Race reports come a dime a dozen these days – seems everyone who’s ever pinned a number onto a jersey or sped through an aid station has an online platform for sharing their story. Which is great, because people love hearing (and telling!) stories, future racers love the beta, and creative outlets have proven to positively benefit our mental and physical health. Keep on keeping on, race recappers. Spare no painfully humorous bodily (mal)function detail.
By now maybe you’ve already read Jesse’s recap of his first trip to the Ironman World Championships in Kona, but we thought it’d be fun to bring you a a few different angles to the story. What’s it like to be part of the support crew? To be along the course as a casual fan? To be a three year old more interested in sticks and rocks than bikes and neoprene?
We’ve got those stories covered. Here we go with POVs from the racer, an industry pro finally making it to the motherland, a surfer spectating her first triathlon, and Jude the Dude who just wants to play with his toys.
Swim – Go as hard as I can and still people pull away, damn it! Settle in with another group for what feels like HOURS, but really is just one hour.
Bike – Got a little excited and rode with the uber bikers at what felt like a sustainable pace to catch the lead within 40 miles. Shortly after catching the lead, realize that NOPE, that pace was not sustainable and I was smoked. Got popped and rode 60 miles home solo.
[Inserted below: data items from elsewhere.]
Organism: Homo sapiens
Source: singleCellBase
Tissue: Epithelium

Markers, PMID 33406999 (3):
VIL1, CDH1, CDX2

Markers, PMID 33406999 (1):
CD63

Cell type: NA, Epithelium
Subtypes: C2BBe1 differentiation; Endosome-specific
Papers: Molecular determinants and heterogeneity underlying host response to EV-A71 infection at single-cell resolution
Cell type: Tip cells, Lung
Species: Homo sapiens
Database: singleCellBase
Papers: An Integrated Gene Expression Landscape Profiling Approach to Identify Lung Tumor Endothelial cells Heterogeneity and Angiogenic Candidates
Tissue: Lung

Markers, PMID 31935371 (1):
- CXCR4 (C-X-C motif chemokine receptor 4)
Endothelial cells, Tibial articular cartilages
Homo sapiens, singleCellBase

Papers: Synovial cell cross-talk with cartilage plays a major role in the pathogenesis of osteoarthritis
Tissue: Tibial articular cartilages

Markers, PMID 32616761 (2):
PLVAP, TM4SF1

Run – Honestly, didn’t think I was going to make it 26 miles, but then a high 5 from Jude at mile 3 kept me going. It was still, easily, the longest, hottest, hardest effort of my life, but damn it, I ran as hard as I could and I finished. That’s all you can ask for!
As an Aussie who’s spent nearly a lifetime in the bike and tri world, the Ironman World Championship is basically my Superbowl, except that I don’t actually watch or understand the football one. I love the energy on the island, and everyone keeping up with all the work they have put in to get there (athletes and not alike.) I even love the heat. Introducing people to Picky Bars and hearing stoked stories of people who are already digging us gave me such a rush, and having the boss race was super special. We’ve seen the hard work he has put into training the last year and seeing him cross the finish line was just awesome. I’ll probably not be trusted with covering the race again until I can demonstrate the skills at cheering and taking photos at the same time, but that’s ok.
(Just between you and me, cheering wins every time.)
I got to spend a week in Hawaii before the race, working and surfing, man I was in heaven. Since it was my first triathlon experience I asked Nadine a lot of (maybe silly) questions about the race and what to expect. On Saturday we woke up at the crack of dawn and I got ready for what I thought would be a day jam-packed with cheering and excitement.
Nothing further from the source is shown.